For that reason, said Navi Pillay, the world body’s high commissioner for human rights, nations must mount an independent probe into North Korea’s human rights record.

She said the political prison camp system involves “rampant violations, including torture and other forms of cruel and inhumane treatment, summary executions, rape, slave labor, and forms of collective punishment that may amount to crimes against humanity.” Living conditions are reported to include scarce food, little to no medical care and inadequate clothing.

The U.N. Human Rights Council and the U.N. General Assembly, which includes all 193 member nations, have condemned North Korea’s human rights record, but Pillay said stronger action is needed, including such a probe – one authorized by the United Nations but performed by experts independent of the U.N. system.

The stinging criticism and call from the world body’s top human rights official for “a full-fledged international inquiry into serious crimes” in North Korea comes a year after Kim Jong Un became the new leader of the nuclear-armed Asian country upon the death of his father.

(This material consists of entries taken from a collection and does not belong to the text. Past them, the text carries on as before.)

Organism: Homo sapiens
Source: Enrichr library Rare Diseases GeneRIF Gene Lists
Set type: genes associated with a disease
Resource: https://www.ncbi.nlm.nih.gov/gene/about-generif

Genes (113):
- VHL (von Hippel-Lindau tumor suppressor)
- BRMS1 (BRMS1 transcriptional repressor and anoikis regulator)
- TSG101 (tumor susceptibility 101)
- CD82 (CD82 molecule)
- MYB (MYB proto-oncogene, transcription factor)
- SERPINB5 (serpin family B member 5)
- ABCA1 (ATP binding cassette subfamily A member 1)
- MTOR (mechanistic target of rapamycin kinase)
- MMP9 (matrix metallopeptidase 9)
- VEGFC (vascular endothelial growth factor C)
- BSG (basigin (Ok blood group))
- HSP90B1 (heat shock protein 90 beta family member 1)
- MMP2 (matrix metallopeptidase 2)
- ARG1 (arginase 1)
- FHIT (fragile histidine triad diadenosine triphosphatase)
- PIK3CG (phosphatidylinositol-4,5-bisphosphate 3-kinase catalytic subunit gamma)
- IGF2BP3 (insulin like growth factor 2 mRNA binding protein 3)
- HMGA2 (high mobility group AT-hook 2)
- S100A8 (S100 calcium binding protein A8)
- S1PR1 (sphingosine-1-phosphate receptor 1)
- MACC1 (MET transcriptional regulator MACC1)
- CDKN2A (cyclin dependent kinase inhibitor 2A)
- MUC5AC (mucin 5AC, oligomeric mucus/gel-forming)
- LGALS3 (galectin 3)
- KNG1 (kininogen 1)
- RUNX3 (RUNX family transcription factor 3)
- CR1 (complement C3b/C4b receptor 1 (Knops blood group))
- IL6 (interleukin 6)
- ABCG8 (ATP binding cassette subfamily G member 8)
- VEGFA (vascular endothelial growth factor A)
- SOAT2 (sterol O-acyltransferase 2)
- CFTR (CF transmembrane conductance regulator)
- MIR33A (microRNA 33a)
- FCGBP (Fc gamma binding protein)
- HAMP (hepcidin antimicrobial peptide)
- TFF1 (trefoil factor 1)
- CLDN2 (claudin 2)
- EPCAM (epithelial cell adhesion molecule)
- MAPK1 (mitogen-activated protein kinase 1)
- MUC1 (mucin 1, cell surface associated)
- HIF1A (hypoxia inducible factor 1 subunit alpha)
- PSCA (prostate stem cell antigen)
- KRT18 (keratin 18)
- CD9 (CD9 molecule)
- MYBL2 (MYB proto-oncogene like 2)
- KRT7 (keratin 7)
- EGFR (epidermal growth factor receptor)
- TFPI (tissue factor pathway inhibitor)
- RAF1 (Raf-1 proto-oncogene, serine/threonine kinase)
- FAS (Fas cell surface death receptor)
- RASSF1 (Ras association domain family member 1)
- ABCB1 (ATP binding cassette subfamily B member 1)
- OCLN (occludin)
- TNFRSF6B (TNF receptor superfamily member 6b)
- BDKRB2 (bradykinin receptor B2)
- ANXA3 (annexin A3)
- MTA1 (metastasis associated 1)
- FGFR4 (fibroblast growth factor receptor 4)
- ANXA1 (annexin A1)
- CCND1 (cyclin D1)
- TERF1 (telomeric repeat binding factor 1)
- BAX (BCL2 associated X, apoptosis regulator)
- WIF1 (Wnt inhibitory factor 1)
- NT5E (5'-nucleotidase ecto)
- CDX2 (caudal type homeobox 2)
- ABCB4 (ATP binding cassette subfamily B member 4)
- VEGFD (vascular endothelial growth factor D)
- POU5F1 (POU class 5 homeobox 1)
- FASLG (Fas ligand)
- CXCL16 (C-X-C motif chemokine ligand 16)
- TP53 (tumor protein p53)
- TINF2 (TERF1 interacting nuclear factor 2)
- TJP1 (tight junction protein 1)
- ERP29 (endoplasmic reticulum protein 29)
- MSI1 (musashi RNA binding protein 1)
- MMP14 (matrix metallopeptidase 14)
- HLA-DRB1 (major histocompatibility complex, class II, DR beta 1)
- CLDN1 (claudin 1)
- BBC3 (BCL2 binding component 3)
- BDNF (brain derived neurotrophic factor)
- CCN2 (cellular communication network factor 2)
- TWIST1 (twist family bHLH transcription factor 1)
- SPINK1 (serine peptidase inhibitor Kazal type 1)
- NDC80 (NDC80 kinetochore complex component)
- MAPK3 (mitogen-activated protein kinase 3)
- PEG10 (paternally expressed 10)
- MCM2 (minichromosome maintenance complex component 2)
- TERT (telomerase reverse transcriptase)
- KRT20 (keratin 20)
- S100A9 (S100 calcium binding protein A9)
- ANXA2 (annexin A2)
- PTGS2 (prostaglandin-endoperoxide synthase 2)
- MCAM (melanoma cell adhesion molecule)
- CDO1 (cysteine dioxygenase type 1)
- BMPR1A (bone morphogenetic protein receptor type 1A)
- ID4 (inhibitor of DNA binding 4)
- HPSE (heparanase)
- MTDH (metadherin)
- PROM1 (prominin 1)
- REG1B (regenerating family member 1 beta)
- CDC6 (cell division cycle 6)
- TGFB1 (transforming growth factor beta 1)
- ABCG5 (ATP binding cassette subfamily G member 5)
- POT1 (protection of telomeres 1)
- RB1 (RB transcriptional corepressor 1)
- CDH1 (cadherin 1)
- HTATIP2 (HIV-1 Tat interactive protein 2)
- EPHA7 (EPH receptor A7)
- KIT (KIT proto-oncogene, receptor tyrosine kinase)
- GDF9 (growth differentiation factor 9)
- KISS1 (KiSS-1 metastasis suppressor)
- ALDH1A1 (aldehyde dehydrogenase 1 family member A1)
- TLR4 (toll like receptor 4)

Set: Cholecystitis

“There were some initial hopes that the advent of a new leader might bring about some positive change in the human rights situation,” Pillay said. “But a year after Kim Jong Un became the country’s new supreme leader we see almost no sign of improvement.”

Pillay’s statement was based on extensive research submitted by a special investigator for the 47-nation Human Rights Council based in Geneva and meetings that she held there in December with two survivors of the prison camps, said Pillay’s spokesman, Rupert Colville.